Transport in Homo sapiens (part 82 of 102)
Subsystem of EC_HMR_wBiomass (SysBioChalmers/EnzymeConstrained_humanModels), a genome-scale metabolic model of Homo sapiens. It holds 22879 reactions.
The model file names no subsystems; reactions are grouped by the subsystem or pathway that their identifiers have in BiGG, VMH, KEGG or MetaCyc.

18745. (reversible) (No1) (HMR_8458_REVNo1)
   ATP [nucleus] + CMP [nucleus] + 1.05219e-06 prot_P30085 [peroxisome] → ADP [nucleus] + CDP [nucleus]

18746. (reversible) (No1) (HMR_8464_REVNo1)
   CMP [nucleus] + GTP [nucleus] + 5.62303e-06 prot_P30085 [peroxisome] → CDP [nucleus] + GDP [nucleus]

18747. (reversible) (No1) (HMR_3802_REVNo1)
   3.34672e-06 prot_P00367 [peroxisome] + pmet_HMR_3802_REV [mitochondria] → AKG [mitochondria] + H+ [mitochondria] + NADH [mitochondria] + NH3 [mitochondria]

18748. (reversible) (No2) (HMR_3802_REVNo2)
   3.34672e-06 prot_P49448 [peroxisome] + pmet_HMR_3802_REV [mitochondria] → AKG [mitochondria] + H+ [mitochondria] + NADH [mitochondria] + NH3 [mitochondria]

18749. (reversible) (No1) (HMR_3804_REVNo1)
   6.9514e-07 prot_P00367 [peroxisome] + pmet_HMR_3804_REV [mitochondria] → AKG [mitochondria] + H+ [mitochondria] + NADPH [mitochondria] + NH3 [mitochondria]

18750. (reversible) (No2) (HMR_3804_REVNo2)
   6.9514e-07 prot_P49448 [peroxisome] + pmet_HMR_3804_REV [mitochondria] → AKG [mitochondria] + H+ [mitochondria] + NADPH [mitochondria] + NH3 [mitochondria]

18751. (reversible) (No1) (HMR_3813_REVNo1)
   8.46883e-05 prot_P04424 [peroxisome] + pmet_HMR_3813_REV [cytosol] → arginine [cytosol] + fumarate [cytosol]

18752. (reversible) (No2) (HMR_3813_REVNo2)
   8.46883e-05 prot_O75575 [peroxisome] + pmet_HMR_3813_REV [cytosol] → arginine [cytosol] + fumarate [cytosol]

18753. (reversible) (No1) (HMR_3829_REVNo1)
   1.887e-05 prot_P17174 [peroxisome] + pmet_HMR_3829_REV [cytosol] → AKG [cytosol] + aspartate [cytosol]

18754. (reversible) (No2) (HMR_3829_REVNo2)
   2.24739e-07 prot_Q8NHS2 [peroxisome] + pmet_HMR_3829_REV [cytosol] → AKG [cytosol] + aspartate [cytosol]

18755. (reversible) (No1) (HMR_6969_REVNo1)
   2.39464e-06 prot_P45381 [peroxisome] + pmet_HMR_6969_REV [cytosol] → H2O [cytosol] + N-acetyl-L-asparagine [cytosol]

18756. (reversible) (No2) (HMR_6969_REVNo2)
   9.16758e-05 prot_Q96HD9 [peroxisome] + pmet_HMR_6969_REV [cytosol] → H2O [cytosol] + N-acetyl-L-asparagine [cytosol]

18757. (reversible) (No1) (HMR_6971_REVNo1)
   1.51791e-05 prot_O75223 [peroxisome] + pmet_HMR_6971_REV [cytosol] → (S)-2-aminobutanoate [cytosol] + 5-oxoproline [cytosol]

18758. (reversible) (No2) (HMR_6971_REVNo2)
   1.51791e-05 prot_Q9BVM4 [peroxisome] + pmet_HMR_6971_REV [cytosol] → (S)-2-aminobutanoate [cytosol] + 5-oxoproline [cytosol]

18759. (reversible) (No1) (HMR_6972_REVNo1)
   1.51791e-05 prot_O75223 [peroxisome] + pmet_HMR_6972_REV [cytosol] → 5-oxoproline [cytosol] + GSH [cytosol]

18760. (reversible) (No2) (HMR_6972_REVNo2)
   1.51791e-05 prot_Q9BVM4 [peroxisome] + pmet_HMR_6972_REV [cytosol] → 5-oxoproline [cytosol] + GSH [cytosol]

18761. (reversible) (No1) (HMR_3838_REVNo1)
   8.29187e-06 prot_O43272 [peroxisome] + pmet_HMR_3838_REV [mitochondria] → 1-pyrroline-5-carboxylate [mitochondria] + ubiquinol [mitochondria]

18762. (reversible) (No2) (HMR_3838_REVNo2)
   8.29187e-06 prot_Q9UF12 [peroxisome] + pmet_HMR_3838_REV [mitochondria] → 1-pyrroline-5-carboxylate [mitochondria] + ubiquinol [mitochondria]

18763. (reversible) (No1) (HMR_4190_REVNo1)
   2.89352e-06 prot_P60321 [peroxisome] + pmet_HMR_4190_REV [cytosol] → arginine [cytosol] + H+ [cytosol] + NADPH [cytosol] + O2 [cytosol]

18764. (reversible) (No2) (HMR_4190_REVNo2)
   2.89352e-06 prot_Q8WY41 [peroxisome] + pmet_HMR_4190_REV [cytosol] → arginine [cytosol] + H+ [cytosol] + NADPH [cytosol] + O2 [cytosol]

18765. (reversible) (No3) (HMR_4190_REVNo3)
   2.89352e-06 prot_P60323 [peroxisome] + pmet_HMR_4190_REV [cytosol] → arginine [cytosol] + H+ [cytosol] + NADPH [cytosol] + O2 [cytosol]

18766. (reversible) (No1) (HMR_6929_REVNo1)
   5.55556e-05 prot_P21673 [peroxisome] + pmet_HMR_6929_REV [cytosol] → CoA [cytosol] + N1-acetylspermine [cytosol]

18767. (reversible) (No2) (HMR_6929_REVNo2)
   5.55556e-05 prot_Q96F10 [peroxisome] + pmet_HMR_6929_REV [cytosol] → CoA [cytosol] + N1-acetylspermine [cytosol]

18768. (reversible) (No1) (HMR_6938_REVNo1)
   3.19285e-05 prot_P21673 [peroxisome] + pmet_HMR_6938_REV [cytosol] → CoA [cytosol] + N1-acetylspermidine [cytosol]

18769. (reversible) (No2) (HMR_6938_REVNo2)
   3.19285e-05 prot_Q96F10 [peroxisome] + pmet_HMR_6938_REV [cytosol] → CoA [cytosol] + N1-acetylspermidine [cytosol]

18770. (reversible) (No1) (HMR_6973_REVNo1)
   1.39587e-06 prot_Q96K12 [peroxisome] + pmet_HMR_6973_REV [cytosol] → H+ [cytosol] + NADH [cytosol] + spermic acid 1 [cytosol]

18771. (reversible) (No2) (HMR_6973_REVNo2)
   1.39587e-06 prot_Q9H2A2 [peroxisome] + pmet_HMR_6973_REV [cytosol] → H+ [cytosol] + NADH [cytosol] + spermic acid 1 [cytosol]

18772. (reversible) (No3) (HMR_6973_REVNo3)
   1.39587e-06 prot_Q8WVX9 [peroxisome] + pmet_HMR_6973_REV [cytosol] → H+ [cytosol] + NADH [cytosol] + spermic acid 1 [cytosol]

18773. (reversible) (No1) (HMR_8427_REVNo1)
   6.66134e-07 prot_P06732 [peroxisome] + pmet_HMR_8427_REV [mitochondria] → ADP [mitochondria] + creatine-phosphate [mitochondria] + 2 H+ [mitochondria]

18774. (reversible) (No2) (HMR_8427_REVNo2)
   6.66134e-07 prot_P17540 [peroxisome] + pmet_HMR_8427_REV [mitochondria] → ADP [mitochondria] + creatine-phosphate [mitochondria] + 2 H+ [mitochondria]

- Assignment:
From the records above, print only the lines between the one holding "18768. (reversible) (No1) (HMR_6938_REVNo1)" and the one holding "18769. (reversible) (No2) (HMR_6938_REVNo2)", inclusive, exactly as they stand.

- Solved problem:
18768. (reversible) (No1) (HMR_6938_REVNo1)
   3.19285e-05 prot_P21673 [peroxisome] + pmet_HMR_6938_REV [cytosol] → CoA [cytosol] + N1-acetylspermidine [cytosol]

18769. (reversible) (No2) (HMR_6938_REVNo2)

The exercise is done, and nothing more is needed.